Upon receiving the tidings, Miss Blake was seized with a violent desire to revisit the scenes of her infantile sports, and gave warning of her intention of starting in the first vessel bound for Liverpool.

"And it's not in one of them dirty steamboats I'll go," said Miss Jo, decisively, "that's liable to blow up any minute; but I'll go an a ship that's slow and sure, and not put a hand in my own life by trusting to one of them new-fangled inventions!"

Mr. Blake expostulated with his sister on the impropriety of leaving him alone and unprotected to the mercies of heartless servant-girls. Miss Jo was inexorable.

"If you don't like keeping house and fighting with the servants," said Miss Blake, "go and board. If you don't like boarding, why, go and get married! it won't hurt your growth any, I'm sure!"

As Mr. Blake was on the wrong side of thirty, and had probably done growing, there was a great deal of sound truth in Miss Jo's remark. Mr. Blake, however, only stood aghast at the proposal.

"It's time you were getting married, Val," pursued Miss Jo, busily packing; "particularly now, that I'm going to leave you. You're well enough off, and there's lots of nice girls in Speckport who would be glad to snap at you. Not that I should like to see you marry a Bluenose – Lord forbid! if it could be helped; but there's Miss Rose, or there's Laura Blair, both of them as nice girls as you will find. Now, why can't you take and marry one of them?"

Mr. Blake was beyond the power of replying. He could only stare in blank and helpless consternation at his brisk, match-making sister.

"I would rather you took Miss Rose," pursued Miss Blake, "she's the best of the two, and a rock of sense; but Laura's very fond of you, and – where are you going now?"

For Mr. Blake had snatched up his hat and started out, banging the door after him. The first person he met, turning the corner, was Mr. Blair.

"So you're going to lose Jo, Blake," he said, taking his arm. "Laura tells me she is off next week in the Ocean Star. What are you going to do with yourself when you lose her?"

"Become a monk, I think," said Mr. Blake, helplessly. "I don't know anything else for it! Jo talks of boarding, but I hate boarding-houses, and where else can I go?"

"Come to us," cried Mr. Blair, heartily. "Mrs. B. thinks there's nobody like you, and you and I will have a fine chance to talk things over together. Come to us, old boy, and make our house your home!"

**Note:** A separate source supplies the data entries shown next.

Column: pr4c00400_si_004.xlsx-tumors_vs_con-Gene_name
Genes (290): A2M, ABHD14A-ACY1, ACAT2, ACSL4, ADA, ADAMTSL4, ADSS1, AGT, AHNAK, ALDH1B1, ALDH7A1, ANO6, ANP32A, ANXA2, ANXA3, ANXA8, APLP2, APP, ARPC1B, ASAH1, ATP2B1, ATP5IF1, AZU1, BASP1, BCAM, BCAR1, BDH2, BIN2, BKGD, BLVRB, C4B, CALR, CBR3, CCDC88A, CCL5, CCR1, CCT6B, CD300A, CDKN1A, CEBPA, CFD, CGN, CHI3L1, CIB1, CISD2, CKAP4, CKB, COL1A1, COMP, COX7A2, COX7C, CPD, CRABP1, CRIP1, CRYBB1, CRYBG1, CTSB, CTSC, CTSD, CTSG, CYB5A, CYP27A1, DAP, DBN1, DCXR, DDT, DHRS12, DHRS7, DHX58, DNASE2, DOT1L, DPYSL2, EBI3, ECHDC3, EEF1A2, EGFL7, EIF4A3, EIF4E2, ELANE, EPB41L1, EPHX2, EPPK1, ERCC2, ERO1B, EYA3, F11R, F13A1, FADS2, FAM162A, FAT1, FBLN1, FCGR2C, FCGRT, FDFT1, FGB, FLG, FMNL1, FN1, FN3K, FSCN1, FTH1, FTL, FUCA1, GALM, GBP1, GBP2, GEMIN2, GORASP2, GPNMB, GSN, HBA2, HBB, HEXA, HIBADH, HIVEP3, HK3, HLA-DRA, HLA-DRB5, HMGCS1, HOMEZ, HRNR, HSD11B1, HSPA1B, HSPE1, HVCN1, HYAL3, IAH1, IFI44L, IFIT2, IFIT3, IKZF1, IMP3, IRF7, ITIH2, ITIH3, ITIH4, JUN, JUNB, JUND, KDM2B, KDM5A, KLHL33, KRT14, LAMA4, LCP2, LDHD, LGALS3BP, LILRB4, LIMA1, LMAN1, LMNA, LPL, LRP1, LRP8, LSP1, LZIC, MAGEB2, MANF, MAP4K1, MARK1, MAX, MCEMP1, MCM6, MIF, MLXIPL, MOCS3, MPC1, MPI, MRC2, MRPL30, MRPS10, MTF1, MTF2, MTSS1, MVP, MYH4, NAP1L1, NCAM2, NCOA2, NDOR1, NDRG1, NDRG3, NDUFA2, NDUFA8, NHERF1, NIP7, NPC2, OLIG2, P2RY2, P3H3, P4HA1, P4HB, PALLD, PALM, PDIA5, PDK1, PFDN2, PFDN6, PHACTR3, PHYH, PIK3AP1, PIPOX, PLCH1, PLD3, PLEC, PLIN2, PLXDC2, PNKD, POLR1F, POLR2K, PPIL3, PPP1R18, PPT1, PRAM1, PRDX5, PRDX6, PRKCSH, PRMT1, PRXL2A, PSME3, PTK2B, PTPRE, PTPRF, PUM1, PYCR2, QPRT, RAB3D, RAB44, RALGAPA2, RFTN1, RIDA, RIGI, RIN3, RIPK2, RNASET2, RPL18A, RPS26, RUFY2, S100A10, S100A8, S100A9, S100P, SCD, SCRN1, SDF4, SDHB, SERPINB8, SET, SFXN4, SH2D3C, SKAP2, SLC38A12, SLC39A7, SLC4A2, SLC7A5, SMYD2, SORL1, SP8, SRI, ST14, SV2A, TBC1D2, TBL2, TGOLN2, THBS1, TIGAR, TIMM9, TIMP3, TMEM143, TMEM205, TMEM263, TMOD2, TNFAIP8, TNFRSF1B, TNS3, TPP1, TRAPPC6A, TRIM22, TTN, TXN, TXNDC5, TYMP, UBE2R2, UNC93B1, VAT1, VIM, VSIR, VTN, WDR82, YIPF5

Column: pr4c00400_si_007.xlsx-Tancer_red-ACTR1A
Genes (132): ADSS2, AHSA1, ALDH16A1, ALDOC, ALOX5, ARHGAP18, ARL6IP5, ATP6V0D1, ATP6V1G1, BCS1L, C2, CALU, CAPN2, CASP7, CBR3, CBX4, CELF2, CGN, CLGN, COQ8A, COTL1, CPSF3, CRYBG1, CSTF2, CSTF3, CXorf38, CYB5R1, CYP27A1, DAGLB, DDHD2, DERL1, DISC1, DNAJB1, ECM1, EDC4, EIF3B, EIF3D, ELANE, EML3, ERLIN1, FTSJ1, FUBP1, GALNT2, GOLM2, GPNMB, GPX7, H6PD, HADHA, HADHB, HK3, HSD17B4, HSP90AB1, HSPA9, HSPD1, IPO5, ITGA5, KDM3A, KPNA2, LAMP2, LGALS3BP, LMBRD1, MAT2B, MICAL1, MRPS28, MRPS9, MTA1, NDUFB6, NOP58, NOSIP, NUFIP2, NUMB, NUP50, OGFOD1, OSBPL8, P4HA1, PDIA5, PDK1, PHACTR2, PHLDB1, PLD3, PLOD2, PPIB, PPIC, PQBP1, PRKAR2B, PSME1, QARS1, RAB7B, RASA4B, RBM17, RCC2, RRP1B, RTF1, SCIN, SDE2, SDF2, SEC24C, SEC61B, SEMA4A, SETD3, SLAIN2, SMG9, SMNDC1, SNF8, SNRPA, SNX17, SNX20, SSR1, SUGT1, TAB2, TAF7, TELO2, TGOLN2, TLE1, TOLLIP, TRIM4, TRPS1, TSPYL5, TXNL1, UBFD1, UQCRQ, VARS1, VASP, WAC, WBP2, XRCC5, YBX3, ZC3H13, ZEB2, ZMIZ2, ZNF512, ZNF706

Column: pr4c00400_si_007.xlsx-metastatic_black-ACSL1
Genes (126): ADA, ADAM9, AGA, AGPS, AGTRAP, ALOX5AP, ANXA4, ANXA6, AP5M1, APBB1IP, ARHGAP12, ARID1B, ASAH1, ATP13A1, ATP2B1, ATP6AP2, BRD8, CAST, CCDC88A, CD209, CD4, CPD, CPM, CPVL, CREG1, CTSD, DDX10, DHPS, DNASE2, EIF3M, EMILIN2, ENDOD1, EPDR1, ERP29, FBN2, FUCA1, GALM, GALNS, GBA1, GDI1, GLUL, GMEB2, GNA13, GNA15, GNS, GPX1, GSN, GSTO1, GUSB, HEXB, HIP1, HIVEP3, HLA-A, HNRNPLL, HSD17B12, HSPA1B, IGF2R, IQGAP2, ISOC1, ITGB7, KCTD12, LAMP1, LBR, LGALS8, LONP2, LRP1, LRRFIP2, LSP1, LTC4S, MAD2L1, MAP1S, MLKL, MLXIPL, MMP9, MYADM, NADK, NAGLU, NCEH1, NCF4, NECTIN2, NFX1, NKAP, OCIAD2, PDLIM7, PGRMC2, PNKD, POR, PRSS12, PTGS1, PTK2B, RASAL2, RNF213, RRBP1, RUNX2, SDF4, SF3A2, SIGLEC1, SLC38A10, SMARCA5, SMARCE1, SNX9, SRSF11, STIM1, STUB1, SURF1, TAPBPL, TBC1D2, TBL2, TCF12, TGM2, TJP2, TLE3, TLN1, TMED8, TMEM63A, TMX4, TP53I3, TPMT, TRIM14, TSC1, TWF2, UAP1L1, VPS26A, ZC3HAV1L, ZMYND8, ZNF318

Column: pr4c00400_si_008.xlsx-ME_DEPs-Gene_name
Genes (112): ACADM, AHNAK, ANXA4, APBB1IP, ARHGAP12, ASAH1, ATP6AP2, CALU, CARD9, CARHSP1, CBR3, CCDC88A, CCL5, CD109, CD38, CD44, CDK16, CEP170B, CKB, CNBP, CORO2A, CPD, CPVL, CREG1, CRYBG1, CTSD, DBN1, DHPS, DNMT1, DOP1B, ECM1, EMILIN2, ENDOD1, EPB41L1, FBN2, FBP1, FGR, FUCA1, GALM, GBA1, GLT8D1, GNA15, GNS, GUSB, H1-0, HABP2, HDAC5, HGH1, HP1BP3, HSPG2, IDH1, IKBKE, ITM2C, JCAD, JUNB, JUND, KBTBD11, KCTD12, KMT2A, LENG8, LGALS3BP, LONP2, MAD2L1, MDC1, MLXIPL, MTR, MYO1F, NADK, NAGLU, NCK2, NFX1, NPC2, NR2F6, OLIG2, PHLDB1, PLCB2, PLEC, PLEK, PNKD, POR, PRAM1, PRSS12, PTGS1, PTK2B, QSOX1, RAB3D, RASA4B, RBM34, RPL7A, RRAS, RXRA, SAMHD1, SASH1, SCPEP1, SHC1, SLC38A12, SLC4A7, SP3, SURF1, TBL2, TCF12, TGM2, TGOLN2, TIMP1, TMX2, TP53I3, TRIM14, TRIM38, WDR91, ZC3HAV1L, ZMIZ1, ZNF318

Mr. Blake closed with this friendly offer at once, on condition that the ladies of the house were satisfied.

"No danger of that," said Laura's father; "they will be in transports. Come up this evening and have a smoke with me, and see if they don't."

Laura Blair's eyes danced in her head when her father told them the news; but the little hypocrite affected to object.

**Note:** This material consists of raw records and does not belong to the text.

Paper: PMC11403127
Gene lists read by software from the paper's tables and supplementary files (Rummagene). Names were converted to human gene symbols, whatever the organism studied; row order is not kept.

Column: EVA-17-e70013-s002.xlsx-Meth_vs_fitness_all_tests-Unnamed_1; EVA-17-e70013-s001.csv--DMS_name
Genes (29): CDC26 CDH4 CDH8 CMTM8 COL27A1 DTNA EYS GALNT12 GRIA4 GRIK2 KCNQ3 LAMA2 LPP MAPK4 MYO10 NBEA NPAS3 NRG2 OTC PARD3B RALYL RBMS3 SEPHS1 SLC8A1 SNTG1 TAF4 TMEM273 TRIO ZNF2
Gene lists read by software from the paper's tables and supplementary files (Rummagene). Names were converted to human gene symbols, whatever the organism studied; row order is not kept.

Genes (22): IL3RA, CD8A, CCR6, GZMB, CD19, CCR7, CCR4, SDC1, CD4, CXCR5, CCR3, CX3CR1, CD2, CD24, NCAM1, FCGR3B, IL7R, CD38, CD27, CXCR3, CD14, KLRK1
Column: keag417_supplementary_data.pdf-0-Antigen

Paper: PMC13503008
Genes (77): BRCA2 CCT8 ABL1 HRAS KRAS FLT1 PTEN TAOK3 BCL10 XRCC6 XRCC2 SMO CREB1 TRIP11 PIK3CA PPARA MSH6 LANCL1 SLC29A1 APOC1 SLC22A1 MAPRE1 WRAP53 MTOR TNFRSF10B NCAPH TJP1 GRK6 HSPD1 ILF3 RRM1 BID URI1 ATP7A CYP2D6 ABCC4 PRKDC MMADHC USP6 CETN2 RPL13A PPM1D SSBP1 DLG4 POLD1 PIK3C3 ZNF33A RAD23B MSH2 CENPI HSP90AB1 POLR1B AURKA IL6ST ABCG2 ATM NRAS POLR2A PARP1 MKI67 ABCB1 MED26 DNA2 H4C1 SCAF11 PTK2 PBX1 PRKAA1 RAD51 EZH2 POLE BRCA1 MEN1 DPAGT1 STRAP XRCC4 FASTKD2
Column: pcbi.1007701.s011.xlsx-UCEC-Interaction_A_Gene_symbol
Caption: **S4 Table**  The final genetic interactions networks for 14 cancer types identified by Individualized Network-based Co-Mutation (INCM) analysis.(XLSX)  Click here for additional data file

Genes (95): EZH2 RECQL4 ABCC10 VPS53 NCAPH KCNRG GIN1 LRRC40 IL6ST HSP90AB1 H4C1 CETN2 ATP7A SLC22A1 SCAF11 AURKA RNF26 HRAS USP6 XRCC2 MKI67 XRCC4 NCAPG COPS8 ABCB1 PPARA CLIC4 MND1 ANKFY1 ERMP1 MRPL13 ZFX NRAS ABCC4 HAT1 MSH2 MTOR RNF146 PHF20 PRKDC MED26 GRK6 CDK12 MAPRE1 RAD50 RAD23B POLD1 PDLIM5 PTEN PCID2 ADAT2 SMCHD1 RAD51 MANEA SYT11 ABCG2 URI1 ERCC6L2 TJP1 MCPH1 PBX1 SMC4 ILF3 NHP2 POLR1B PPP3CA TRIP11 POLR2A CCT8 HACD3 PIK3C3 POLE FASTKD2 BRCA2 RPL13A KIF18A RAVER1 MARVELD3 KIF20B PIK3CA BRCA1 ZNF33A PPM1D SERINC1 WRAP53 ZNF37A TIMM22 SSBP1 KRAS CMPK1 RRM1 LIG3 TNFRSF10B KAT8 BCL10
Column: pcbi.1007701.s011.xlsx-UCEC-Interaction_B_Gene_symbol
Caption: **S4 Table**  The final genetic interactions networks for 14 cancer types identified by Individualized Network-based Co-Mutation (INCM) analysis.(XLSX)  Click here for additional data file

Genes (94): CSF1R RIOK3 PIK3CA AURKA RET MAPK1 PLK3 ROS1 TLK1 CDKL3 SMO CDK2 RAD52 TAOK1 FEN1 DDR1 MAP2K4 POLH TSG101 PRKDC MAP3K1 EGFR RIPK1 SRC ABL1 STK33 TAOK3 BLM NFKB1 TYMS KARS1 CDK4 PDE3A RRM1 TOP1 MAP4K5 KIT YES1 CXCR4 NR1I2 TNIK HDAC2 FLT1 AR BMPR1A PAK1 PTK2 AURKB TNNI3K CHEK1 SMAD3 PSMB5 PRKD3 DAPK2 GMNN ATAD5 PDGFRA CA5A TDP1 SRPK3 ALB PTGS1 CDK7 CHEK2 MAPK14 HDAC9 CSNK1E MTOR CDK3 PKMYT1 JAK2 PDGFRB CDK6 NTRK1 PRKAA1 WEE1 RIOK1 PLK2 MAPK7 HCK TYRO3 WRN STK17B USP1 RPS6KB1 KDR RRM2 CSNK2A2 MET ESR1 FGFR1 BRCA1 TOP2A TBK1
Column: pcbi.1007701.s015.xlsx-Cancer_Gene_Interaction-Gene_Symbol; pcbi.1007701.s015.xlsx-Drug-Gene-Intearction-Gene_Symbol
Caption: **S8 Table**  The list of therapeutic pathways for the INCM-predicted putative genetic interactions targeted by FDA-approved drugs using drug-target network analysis.(XLSX)  Click here for additional data file

Paper: PMC7062285
Paper: PMC5342426
Source: Rummagene, which extracts columns of genes from supplementary tables. Genes are given as human symbols even where the study used another organism, and not in the table's order.

Column: oncotarget-07-55409.nxml--A_Recovery_of_CIC_markers
Caption: confocal microscopy revealed upregulated CD44v6 expression in spheres (Capan1) and holoclones (A818.4, SW480) (Figure **1A**)  Proteome analysis: CD44v6 related differencesnameA818.4CD44METCXCR4ITGA6ITGB4TSAN8EPCAMCLDN7PROM1
Genes (8): CD44 CLDN7 CXCR4 EPCAM ITGA6 ITGB4 MET PROM1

"It will make so much trouble, pa," the young lady said, in a dissatisfied tone, "trouble for ma and me, I mean. I wish he wasn't coming."

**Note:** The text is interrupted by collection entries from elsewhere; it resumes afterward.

Paper: PMC4538402
Source: Rummagene, which extracts columns of genes from supplementary tables. Genes are given as human symbols even where the study used another organism, and not in the table's order.

Column: BMRI2015-515798.nxml--Gene
Caption: epigenetic events for MDS and benzene ranked by the WoE approach are shown in **Table 2**  Molecular landscapes (polymorphisms, mutations, epigenetic events) for MDS and benzene ranked by WoEGeneGSMT1NQO1TNF-αRAD51TP53RUNX1DNMTsMPOInterleukinsGPA
Genes (23): APEX1, BLM, DNMT1, DNMT3A, DNMT3B, GSTM1, IL10, IL12A, IL4, MBD2, MPO, MRPL28, MSH2, NQO1, PARP1, RAD51, RUNX1, TCEAL1, TP53, VCAM1, VEGFA, WRAP53, XRCC1

Column: BMRI2015-515798.nxml--Molecular_landscapes
Genes (6): GYPA, MPO, NQO1, RAD51, RUNX1, TP53
Paper: PMC13799615
Gene lists read by software from the paper's tables and supplementary files (Rummagene). Names were converted to human gene symbols, whatever the organism studied; row order is not kept.

Column: v1.xml-Table_2-Feature
Genes (14): BCL6 CD4 CD40LG CD80 CEBPB IL12B IL12RB2 IL13 IL13RA1 IL18R1 IL6 JAK1 STAT1 TLR6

Mr. Blair listened to the shocking fib with the greatest indifference. He didn't care whether she liked it or not, and said so, with paternal frankness.

So Miss Jo kissed everybody and departed, and Val translated his Lares and Penates to Mr. Blair's; at least, such of them as were not disposed of by public auction.

Speckport was just settling its nerves after this, when it was thrown into another little flutter by the unexpected return of Captain Cavendish.

Yes, Captain Cavendish, the defeated conqueror, came back to the scene of his defeat, rather swaggering than otherwise, and carrying things with a high hand. Perhaps the gallant captain wanted to show Speckport how little he cared for being jilted; perhaps he wanted to see what kind of life Mr. and Mrs. Wyndham would lead together; perhaps he found himself too well known as a roué and gambler in Montreal; or perhaps he was not tired bleeding young Alick McGregor and young Speckport generally, in that quiet house in Prince Street. He was back, anyway, handsome, and nonchalant, and unprincipled as ever.

Miss Blair received a letter from her friend three weeks after her departure, dated Niagara. Mrs. Wyndham was not a good correspondent, it seemed; her letter was very brief and unsatisfactory, and she only mentioned her husband once, and then merely to say Mr. Wyndham was well. She signed the letter simply, "Olive," not using her real name, and told Laura that Montreal was tiresome and the Canadians stupid. Miss Blair sent her half a quire of note-paper by way of answer, recording every item of information, and every possible scrap of news, and imploring a speedy reply. But Olive never replied, although August wore itself out while Laura waited. On the last day of that month, Mrs. Hill received a telegram from Portland, Me., from Mr. Wyndham, informing her her master and mistress would arrive next day.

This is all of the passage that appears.